AVAILABLE DATA:
One subsystem of 1603886.0 (lanl/friendlyNets), a genome-scale metabolic model of Bifidobacterium lemurum: 11 reactions and 9 genes.
The model file names no subsystems; reactions are grouped by the subsystem or pathway that their identifiers have in BiGG, VMH, KEGG or MetaCyc.

reaction | equation | compartment | EC | gene rule | PMID
(R)-2,3-Dihydroxy-3-methylpentanoate:NADP+ oxidoreductase (isomerizing) | 2,3-Dihydroxy-3-methylvalerate + NADP <-> (R)-3-Hydroxy-3-methyl-2-oxopentanoate + NADPH + H+ | cytosol | 1.1.1.86 | QOL35151.1 | -
L-Valine:pyruvate aminotransferase | L-Valine + Pyruvate <-> L-Alanine + 3-Methyl-2-oxobutanoate | cytosol | 2.6.1.66 | QOL35322.1 | -
acetyl-CoA:3-methyl-2-oxobutanoate C-acetyltransferase (thioester-hydrolysing, carboxymethyl-forming) | H2O + Acetyl-CoA + 3-Methyl-2-oxobutanoate -> 2-Isopropylmalate + CoA + H+ | cytosol | 2.3.3.13, 4.1.3.12 | QOL34888.1 | -
2-Isopropylmalate hydro-lyase | 2-Isopropylmalate <-> H2O + 2-Isopropylmaleate | cytosol | 4.2.1.33 | (QOL34854.1 and QOL34855.1) or QOL34855.1 or QOL34854.1 | -
3-Isopropylmalate hydro-lyase | 3-Isopropylmalate <-> 2-Isopropylmaleate + H2O | cytosol | 4.2.1.33 | (QOL34854.1 and QOL34855.1) or QOL34855.1 or QOL34854.1 | -
3-Isopropylmalate:NAD+ oxidoreductase | NAD + 3-Isopropylmalate <-> 2-isopropyl-3-oxosuccinate + NADH + H+ | cytosol | 1.1.1.85 | QOL34681.1 | -
2-Oxo-4-methyl-3-carboxypentanoate decarboxylation | H+ + 2-isopropyl-3-oxosuccinate -> CO2 + 4MOP | cytosol | - | - | -
(R)-2,3-Dihydroxy-3-methylpentanoate hydro-lyase | 2,3-Dihydroxy-3-methylvalerate -> H2O + 3MOP | cytosol | 4.2.1.9 | QOL33637.1 | -
(2R,3S)-3-methylmalate:NAD+ oxidoreductase | NADH + CO2 + 2-Oxobutyrate <-> D-erythro-3-Methylmalate + NAD | cytosol | 1.1.1.85 | QOL34681.1 | -
(R)-2,3-Dihydroxy-3-methylbutanoate:NADP+ oxidoreductase (isomerizing) | NADP + 2,3-Dihydroxy-isovalerate <-> 2-Oxo-3-hydroxyisovalerate + NADPH + H+ | cytosol | 1.1.1.86 | QOL35151.1 | -
pyruvate:2-oxobutanoate acetaldehydetransferase (decarboxylating) | Pyruvate + H+ + 2-Oxobutyrate -> 2-Aceto-2-hydroxybutanoate + CO2 | cytosol | 2.2.1.6 | QOL34766.1 or QOL34767.1 | -

Genes: QOL34888.1, QOL35151.1, QOL35322.1, QOL34854.1, QOL34855.1, QOL34681.1, QOL33637.1, QOL34766.1, QOL34767.1

Subsystem: Valine, leucine and isoleucine biosynthesis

EXERCISE DIRECTIONS: Look above for the line with "(thioester-hydrolysing, carboxymethyl-forming) |"; retype exactly that line, every line after it up to the line with "2-Oxo-4-methyl-3-carboxypentanoate decarboxylation |", and that line too, nothing else.

RESPONSE TO THE TASK:
acetyl-CoA:3-methyl-2-oxobutanoate C-acetyltransferase (thioester-hydrolysing, carboxymethyl-forming) | H2O + Acetyl-CoA + 3-Methyl-2-oxobutanoate -> 2-Isopropylmalate + CoA + H+ | cytosol | 2.3.3.13, 4.1.3.12 | QOL34888.1 | -
2-Isopropylmalate hydro-lyase | 2-Isopropylmalate <-> H2O + 2-Isopropylmaleate | cytosol | 4.2.1.33 | (QOL34854.1 and QOL34855.1) or QOL34855.1 or QOL34854.1 | -
3-Isopropylmalate hydro-lyase | 3-Isopropylmalate <-> 2-Isopropylmaleate + H2O | cytosol | 4.2.1.33 | (QOL34854.1 and QOL34855.1) or QOL34855.1 or QOL34854.1 | -
3-Isopropylmalate:NAD+ oxidoreductase | NAD + 3-Isopropylmalate <-> 2-isopropyl-3-oxosuccinate + NADH + H+ | cytosol | 1.1.1.85 | QOL34681.1 | -
2-Oxo-4-methyl-3-carboxypentanoate decarboxylation | H+ + 2-isopropyl-3-oxosuccinate -> CO2 + 4MOP | cytosol | - | - | -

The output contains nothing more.